Es ist Samstagabend im Belgischen Viertel. Zum gefühlten hundertsten Mal fahren wir im Kreis, immer auf der Suche nach einem Parkplatz, den es nicht geben will. Schon bald liegen die Nerven blank und wir fragen uns, wie man sich hier wohlfühlen kann, was es ist, was die Herzen von ungezählten Menschen allein schon bei dem Gedanken an die Metropole am Rhein höher schlagen lässt. Das wir nicht unverrichteter Dinge den Weg Richtung heimatlicher Garage nehmen, liegt fast einzig und allein an unserer Neugier: Vielleicht kann Baumgärtel uns ja zeigen, was denn nun das Faszinierende an der Domstadt ist. „Cologne“ heißt die Ausstellung in der Galerie @30works, die für die nächsten Wochen Werke des Bananensprayers rund um Köln zeigen wird.

Ja, Bananen gibt’s auch

Klar, dass des Künstlers Lieblingssujet auch in dieser Ausstellung nicht fehlt. Der Dom mit zu bananenmutierten Türmen, ein bananengelber Kölner Hai und natürlich auch eine gekreuzigte Banane. Also nichts Neues an der Wand?

Doch dann schweift der Blick weiter und bleibt hängen an den monochromen Kranhäusern, die so zart auf die Leinwand aufgetragen sind, dass sie schon fast über dem Rheinufer zu schweben scheinen und eine ebenso zart getupfte Lanxess-Arena mit der Kölner Skyline. Das scheint so gar nicht Baumgärtel zu sein und ist in seiner Schlichtheit trotzdem so schön, dass man sich diese Stadtansichten auch als nicht Kölner gern anschaut und in Versuchung gerät die heimische Wand damit zu schmücken.

Ob Gott auch schmunzeln würde?

Gedankenverloren wandern wir weiter, während sich die Räume mit immer mehr Besuchern füllen, vorbei an karnevalsbekappten Bananen und einem im Malrausch begriffenen Bart Simpson, der kess zwei quietschgelbe Domtürme in die ölgemalte Alpenlandschaft versetzt hat, bis zu einem schon fast verkitschen Jesus-Bild, wäre da nicht das iphone in seiner Hand und der Titel „Anruf von Gott“. Ob Gott da auch schmunzeln würde?

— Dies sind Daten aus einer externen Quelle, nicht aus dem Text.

62. PE (1-18:0, 2-16:1) diacylglycerol (1-16:1, 2-16:1) acyltransferase, ER membrane (reversible), EC 2.3.1.158
   triglyceride (1-16:1, 2-16:1, 3-16:1) + 1-acylglycerophosphoethanolamine (18:0) => diglyceride (1-16:1, 2-16:1) + phosphatidylethanolamine (1-18:0, 2-16:1)  (endoplasmic reticulum membrane)
   Genes: W0TG07_KLUMD

63. PE (1-18:0, 2-16:1) diacylglycerol (1-16:1, 2-16:1) acyltransferase, ER membrane, EC 2.3.1.158
   diglyceride (1-16:1, 2-16:1) + phosphatidylethanolamine (1-18:0, 2-16:1) => triglyceride (1-16:1, 2-16:1, 3-16:1) + 1-acylglycerophosphoethanolamine (18:0)  (endoplasmic reticulum membrane)
   Genes: W0TG07_KLUMD

64. PE (1-18:1, 2-16:1) diacylglycerol (1-16:1, 2-16:1) acyltransferase, ER membrane (reversible), EC 2.3.1.158
   triglyceride (1-16:1, 2-16:1, 3-16:1) + 1-acylglycerophosphoethanolamine (18:1) => diglyceride (1-16:1, 2-16:1) + phosphatidylethanolamine (1-18:1, 2-16:1)  (endoplasmic reticulum membrane)
   Genes: W0TG07_KLUMD

65. PE (1-18:1, 2-16:1) diacylglycerol (1-16:1, 2-16:1) acyltransferase, ER membrane, EC 2.3.1.158
   diglyceride (1-16:1, 2-16:1) + phosphatidylethanolamine (1-18:1, 2-16:1) => triglyceride (1-16:1, 2-16:1, 3-16:1) + 1-acylglycerophosphoethanolamine (18:1)  (endoplasmic reticulum membrane)
   Genes: W0TG07_KLUMD

66. PC (1-16:0, 2-16:1) diacylglycerol (1-16:1, 2-16:1) acyltransferase, ER membrane (reversible), EC 2.3.1.158
   triglyceride (1-16:1, 2-16:1, 3-16:1) + 1-acylglycerophosphocholine (16:0) => diglyceride (1-16:1, 2-16:1) + phosphatidylcholine (1-16:0, 2-16:1)  (endoplasmic reticulum membrane)
   Genes: W0TG07_KLUMD

67. PE (1-16:0, 2-18:1) diacylglycerol (1-16:1, 2-16:1) acyltransferase, ER membrane, EC 2.3.1.158
   diglyceride (1-16:1, 2-16:1) + phosphatidylethanolamine (1-16:0, 2-18:1) => triglyceride (1-16:1, 2-16:1, 3-18:1) + 1-acylglycerophosphoethanolamine (16:0)  (endoplasmic reticulum membrane)
   Genes: W0TG07_KLUMD

68. PE (1-16:1, 2-18:1) diacylglycerol (1-16:1, 2-16:1) acyltransferase, ER membrane (reversible), EC 2.3.1.158
   triglyceride (1-16:1, 2-16:1, 3-18:1) + 1-acylglycerophosphoethanolamine (16:1) => diglyceride (1-16:1, 2-16:1) + phosphatidylethanolamine (1-16:1, 2-18:1)  (endoplasmic reticulum membrane)
   Genes: W0TG07_KLUMD

69. PE (1-16:1, 2-18:1) diacylglycerol (1-16:1, 2-16:1) acyltransferase, ER membrane, EC 2.3.1.158
   diglyceride (1-16:1, 2-16:1) + phosphatidylethanolamine (1-16:1, 2-18:1) => triglyceride (1-16:1, 2-16:1, 3-18:1) + 1-acylglycerophosphoethanolamine (16:1)  (endoplasmic reticulum membrane)
   Genes: W0TG07_KLUMD

70. PE (1-18:0, 2-18:1) diacylglycerol (1-16:1, 2-16:1) acyltransferase, ER membrane (reversible), EC 2.3.1.158
   triglyceride (1-16:1, 2-16:1, 3-18:1) + 1-acylglycerophosphoethanolamine (18:0) => diglyceride (1-16:1, 2-16:1) + phosphatidylethanolamine (1-18:0, 2-18:1)  (endoplasmic reticulum membrane)
   Genes: W0TG07_KLUMD

71. PE (1-18:0, 2-18:1) diacylglycerol (1-16:1, 2-16:1) acyltransferase, ER membrane, EC 2.3.1.158
   diglyceride (1-16:1, 2-16:1) + phosphatidylethanolamine (1-18:0, 2-18:1) => triglyceride (1-16:1, 2-16:1, 3-18:1) + 1-acylglycerophosphoethanolamine (18:0)  (endoplasmic reticulum membrane)
   Genes: W0TG07_KLUMD

72. PE (1-18:1, 2-18:1) diacylglycerol (1-16:1, 2-16:1) acyltransferase, ER membrane (reversible), EC 2.3.1.158
   triglyceride (1-16:1, 2-16:1, 3-18:1) + 1-acylglycerophosphoethanolamine (18:1) => diglyceride (1-16:1, 2-16:1) + phosphatidylethanolamine (1-18:1, 2-18:1)  (endoplasmic reticulum membrane)
   Genes: W0TG07_KLUMD
Organism: Nothobranchius furzeri. Proteins placed by automatic annotation (unreviewed entries).

Sub-pathway: hypotaurine from L-cysteine
Step 1 of 2: cysteine dioxygenase (EC 1.13.11.20). Genes: CDO1 (A0A1A8V9Y5)
  L-cysteine + O2 = 3-sulfino-L-alanine + H(+) [RHEA:20441]

Pathway: taurine biosynthesis (organosulfur biosynthesis) in Nothobranchius furzeri.
Organism: Periophthalmus magnuspinnatus. Proteins placed by automatic annotation (unreviewed entries).

Sub-pathway: hypotaurine from L-cysteine
Step 1 of 2: cysteine dioxygenase (EC 1.13.11.20). Genes: ENSPMGG00000008421.1 (A0A3B3ZZH2)
  L-cysteine + O2 = 3-sulfino-L-alanine + H(+) [RHEA:20441]

Pathway: taurine biosynthesis (organosulfur biosynthesis) in Periophthalmus magnuspinnatus.
LOC120100841
Organism: Rattus norvegicus (translated from human by orthology)
Evidence: text mining, prediction, high-throughput screens or automatic expansion of pathway diagrams; not curated as such by hand
Identifier: A0A8I6GKW6

Text-mined or predicted regulation:
- Transcription factors without a cited paper, each regulates transcription of LOC120100841: A0A8I5ZMQ8 [ARACNe-GTEx, PAZAR, DoRothEA confidence D]; Ets1, Fos, Foxa1, Hnf4a, Mitf, Tal1, Tfap2c [PAZAR, DoRothEA confidence D]; Nrf1 [ENCODE-proximal]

Wir jedenfalls tun es und noch viel mehr als uns in einer anderen Ecke, an einer anderen Wand wo sich ein weiterer Kirchenmann von seinem Tablet-PC verführen lässt.

Von ironisch bis makaber

Baumgärtels Antwort auf den Rückzieher des „Charlie-Wagens“ aus dem diesjährigen Rosenmontagsumzug dürfte schon so viel gesprochen worden sein, dass wir uns das (fast) schenken wollen, statt dessen lassen wir uns von ihm ins Untergeschoss führen, wo uns in voller Breite von sechs großen Toren der „Totentanz“ entgegenprangt. „Jahrelang haben wir um den Erhalt unserer Ateliers in den ehemaligen Clouth-Werken gekämpft“, erzählt er uns, „aber am Ende haben wir doch verloren. Nun ja, der Auszug war dann eben so eine Art Totentanz und den habe ich auf die Tore der Trafostation gesprüht.“ Auch wenn er wie meist lächelt, die Wehmut merkt man ihm an.

Lust auf mehr?

Um die 40 Werke mit und mit ohne Banane sind in der Galerie @30works von Thomas Baumgärtel zu sehen. Und auch, wenn man vielleicht kein unbedingter Köln-Fan ist, lohnt sich der Weg und die Suche nach einem Parkplatz, denn zu sehen ist ein breiter Querschnitt aus seinem Werk von Zeichnungen, Druckgrafiken, Wandmalerei und Collagen bis zur Objektkunst. Geöffnet ist die Ausstellung in der Antwerpener Straße 42 jeweils dienstags bis freitags von 15 – 19 Uhr und samstags von 11 – 17 Uhr bis zum 13.03.2015.